Revealing Bipolar Photoresponse in Multiheterostructured WTe2–GaTe/ReSe2–WTe2 P–N Diode by Hybrid 2D Contact Engineering

The van der Waals (vdW) heterostructures based on two-dimensional (2D) semiconducting materials have been thoroughly investigated with regard to practical applications. Recent studies on 2D materials have reignited attraction in the p–n junction, with promising potential for applications in both electronics and optoelectronics. 2D materials provide exceptional band structural diversity in p–n junction devices, which is rare in regular bulk semiconductors.
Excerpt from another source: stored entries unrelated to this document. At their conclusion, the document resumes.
Paper: PMC12162568
Gene lists read by software from the paper's tables and supplementary files (Rummagene). Names were converted to human gene symbols, whatever the organism studied; row order is not kept.

Column: fcimb-15-1542647.nxml-Table_2-Gene
Genes (18): ABTB3, ARHGAP24, BTG1, CALHM2, CSPG4, FAM13A, FBXL3, GRB7, IER3, KDM3A, KLHL24, NDRG1, NUMBL, PPP1R15A, PROCA1, SPP1, ST8SIA5, TRMT5
Paper: PMC11266680
Gene lists read by software from the paper's tables and supplementary files (Rummagene). Names were converted to human gene symbols, whatever the organism studied; row order is not kept.

Column: 41598_2024_66082_MOESM1_ESM.xlsx-Elephant-Gene_name
Genes (178): CACFD1 CACNA1A CACNA1B CACNA1C CACNA1D CACNA1E CACNA1F CACNA1G CACNA1H CACNA1I CACNA1S CACNG1 CACNG5 CACNG6 CATSPER1 CATSPER2 CATSPER3 CATSPER4 CATSPERB CLCC1 CLCN1 CLCN2 CLCN3 CLCN4 CLCN5 CLCN6 CLCN7 CNGA1 CNGA2 CNGA3 CNGA4 CNGB1 CNGB3 GABRB1 GABRB2 GLRA1 GLRA2 GLRA3 GRIA1 GRIA2 GRIA3 GRIA4 HCN2 HCN4 HTR3A HVCN1 ITPR1 ITPR2 ITPR3 KCNA1 KCNA2 KCNA3 KCNA4 KCNA5 KCNB1 KCNC1 KCNC2 KCNC4 KCND1 KCND2 KCND3 KCNF1 KCNG1 KCNG2 KCNG3 KCNG4 KCNH2 KCNH3 KCNH4 KCNH5 KCNH6 KCNH7 KCNH8 KCNJ1 KCNJ10 KCNJ11 KCNJ12 KCNJ13 KCNJ14 KCNJ15 KCNJ16 KCNJ2 KCNJ3 KCNJ4 KCNJ5 KCNJ6 KCNJ8 KCNK1 KCNK10 KCNK12 KCNK13 KCNK15 KCNK16 KCNK17 KCNK2 KCNK3 KCNK4 KCNK5 KCNK6 KCNK7 KCNK9 KCNMA1 KCNMB1 KCNMB2 KCNMB3 KCNMB4 KCNN1 KCNN2 KCNN3 KCNN4 KCNQ1 KCNQ2 KCNQ3 KCNQ4 KCNS1 KCNS3 KCNT1 KCNT2 KCNU1 KCNV1 KCNV2 MCOLN1 MCOLN2 MCOLN3 NALCN P2RX1 P2RX5 PIEZO1 PIEZO2 PKD1 PKD1L1 PKD1L2 PKD1L3 PKD2 PKD2L1 PKD2L2 PKDREJ RYR1 RYR2 RYR3 SCN10A SCN1A SCN2A SCN3A SCN4A SCN7A SCN8A SCN9A SLC9C1 SLC9C2 TMC1 TMC2 TMC3 TMC4 TMC5 TMC6 TMC7 TMEM37 TPCN1 TPCN2 TRPA1 TRPC3 TRPC4 TRPC5 TRPC6 TRPC7 TRPM1 TRPM2 TRPM3 TRPM4 TRPM5 TRPM7 TRPM8 TRPV1 TRPV3 TRPV4 TRPV6 ZACN

Column: 41598_2024_66082_MOESM1_ESM.xlsx-Human-Gene_name
Genes (204): ASIC5 CACFD1 CACNA1A CACNA1B CACNA1C CACNA1D CACNA1E CACNA1F CACNA1G CACNA1H CACNA1I CACNA1S CACNG1 CACNG5 CACNG6 CATSPER1 CATSPER2 CATSPER3 CATSPER4 CATSPERB CHRNA7 CLCC1 CLCN1 CLCN2 CLCN3 CLCN4 CLCN5 CLCN6 CLCN7 CLCNKA CLCNKB CLDND1 CNGA1 CNGA2 CNGA3 CNGA4 CNGB3 GABRB1 GABRB2 GABRB3 GABRQ GLRA1 GLRA2 GLRA3 HCN1 HCN2 HCN4 HTR3A HVCN1 ITPR1 ITPR2 ITPR3 KCNA1 KCNA10 KCNA2 KCNA3 KCNA4 KCNA5 KCNA6 KCNA7 KCNB1 KCNB2 KCNC1 KCNC2 KCNC3 KCNC4 KCND1 KCND2 KCND3 KCNF1 KCNG1 KCNG2 KCNG3 KCNG4 KCNH1 KCNH2 KCNH3 KCNH4 KCNH5 KCNH6 KCNH7 KCNH8 KCNJ1 KCNJ10 KCNJ11 KCNJ12 KCNJ13 KCNJ14 KCNJ15 KCNJ16 KCNJ18 KCNJ2 KCNJ3 KCNJ4 KCNJ5 KCNJ6 KCNJ8 KCNJ9 KCNK1 KCNK10 KCNK12 KCNK13 KCNK15 KCNK16 KCNK17 KCNK18 KCNK2 KCNK3 KCNK4 KCNK5 KCNK6 KCNK7 KCNK9 KCNMA1 KCNMB1 KCNMB2 KCNMB3 KCNMB4 KCNN1 KCNN2 KCNN3 KCNN4 KCNQ1 KCNQ2 KCNQ3 KCNQ4 KCNQ5 KCNS1 KCNS2 KCNS3 KCNT1 KCNT2 KCNU1 KCNV1 KCNV2 MCOLN1 MCOLN2 MCOLN3 NALCN P2RX1 P2RX3 PIEZO1 PIEZO2 PKD1 PKD1L1 PKD1L2 PKD1L3 PKD2 PKD2L1 PKD2L2 PKDREJ RYR1 RYR2 RYR3 SCN10A SCN11A SCN1A SCN2A SCN3A SCN4A SCN5A SCN7A SCN8A SCN9A SCNN1G SLC9C1 SLC9C2 TMC1 TMC2 TMC3 TMC4 TMC5 TMC6 TMC7 TMC8 TMEM114 TMEM178A TMEM178B TMEM182 TMEM235 TMEM266 TMEM37 TPCN1 TPCN2 TRPA1 TRPC3 TRPC4 TRPC5 TRPC6 TRPC7 TRPM1 TRPM2 TRPM3 TRPM4 TRPM5 TRPM6 TRPM7 TRPM8 TRPV1 TRPV3 TRPV4 TRPV5 TRPV6 ZACN

Column: 41598_2024_66082_MOESM1_ESM.xlsx-Microbat-Gene_name
Genes (171): ASIC5 CACFD1 CACNA1A CACNA1B CACNA1C CACNA1D CACNA1F CACNA1G CACNA1H CACNA1I CACNG1 CATSPER1 CATSPER2 CATSPER3 CATSPER4 CLCC1 CLCN1 CLCN2 CLCN3 CLCN4 CLCN5 CLCN6 CLCN7 CLCNKA CNGA1 CNGA2 CNGA3 CNGA4 CNGB1 CNNM2 CNNM4 GABRA5 GABRQ GLRA1 GLRA2 GLRA3 GRIA3 GRIA4 HCN1 HCN2 HCN4 HTR3A HVCN1 ITPR1 ITPR2 ITPR3 KCNA1 KCNA10 KCNA2 KCNA4 KCNA5 KCNA6 KCNB1 KCNB2 KCNC1 KCNC2 KCNC4 KCND1 KCND2 KCND3 KCNG1 KCNG2 KCNG4 KCNH1 KCNH2 KCNH3 KCNH4 KCNH5 KCNH6 KCNH7 KCNH8 KCNJ1 KCNJ10 KCNJ11 KCNJ13 KCNJ14 KCNJ15 KCNJ16 KCNJ2 KCNJ3 KCNJ4 KCNJ5 KCNJ6 KCNJ8 KCNJ9 KCNK1 KCNK10 KCNK12 KCNK13 KCNK15 KCNK16 KCNK18 KCNK2 KCNK3 KCNK4 KCNK5 KCNK6 KCNK7 KCNMA1 KCNMB1 KCNMB2 KCNMB3 KCNMB4 KCNN1 KCNN2 KCNN3 KCNN4 KCNQ1 KCNQ2 KCNQ3 KCNQ4 KCNQ5 KCNS1 KCNS2 KCNS3 KCNT2 KCNU1 KCNV1 KCNV2 MCOLN1 MCOLN2 MCOLN3 NALCN P2RX1 PIEZO1 PIEZO2 PKD1 PKD1L1 PKD1L2 PKD2 PKD2L1 PKD2L2 PKDREJ RYR1 RYR3 SCN10A SCN11A SCN1A SCN2A SCN3A SCN4A SCN7A SCN8A SCN9A SLC12A6 SLC9C1 SLC9C2 TMC1 TMC2 TMC5 TMC7 TMC8 TMEM37 TPCN1 TPCN2 TRPA1 TRPC3 TRPC4 TRPC5 TRPC7 TRPM1 TRPM2 TRPM3 TRPM6 TRPM7 TRPM8 TRPV1 TRPV3 TRPV4 TRPV5 ZACN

In this article, we demonstrate a p–n diode based on multiheterostructure configuration, WTe₂–GaTe-ReSe₂–WTe₂, where WTe₂ acts as heterocontact with GaTe/ReSe₂ junction. Our devices with heterocontacts of WTe₂ showed excellent performance in electronic and optoelectronic characteristics as compared to contacts with basic metal electrodes. However, the highest rectification ratio was achieved up to ∼2.09 × 10⁶ with the lowest ideality factor of ∼1.23. Moreover, the maximum change in photocurrent (I_ph) is measured around 312 nA at V_ds = 0.5 V. The device showed a high responsivity (R) of 4.7 × 10⁴ m·AW^–1, maximum external quantum efficiency (EQE) of 2.49 × 10⁴ (%), and detectivity (D*) of 2.1 × 10¹¹ Jones at wavelength λ = 220 nm. Further, we revealed the bipolar photoresponse mechanisms in WTe₂–GaTe-ReSe₂–WTe₂ devices due to band alignment at the interface, which can be modified by applying different gate voltages. Hence, our promising results render heterocontact engineering of the GaTe–ReSe₂ heterostructured diode as an excellent candidate for next-generation optoelectronic logic and neuromorphic computing.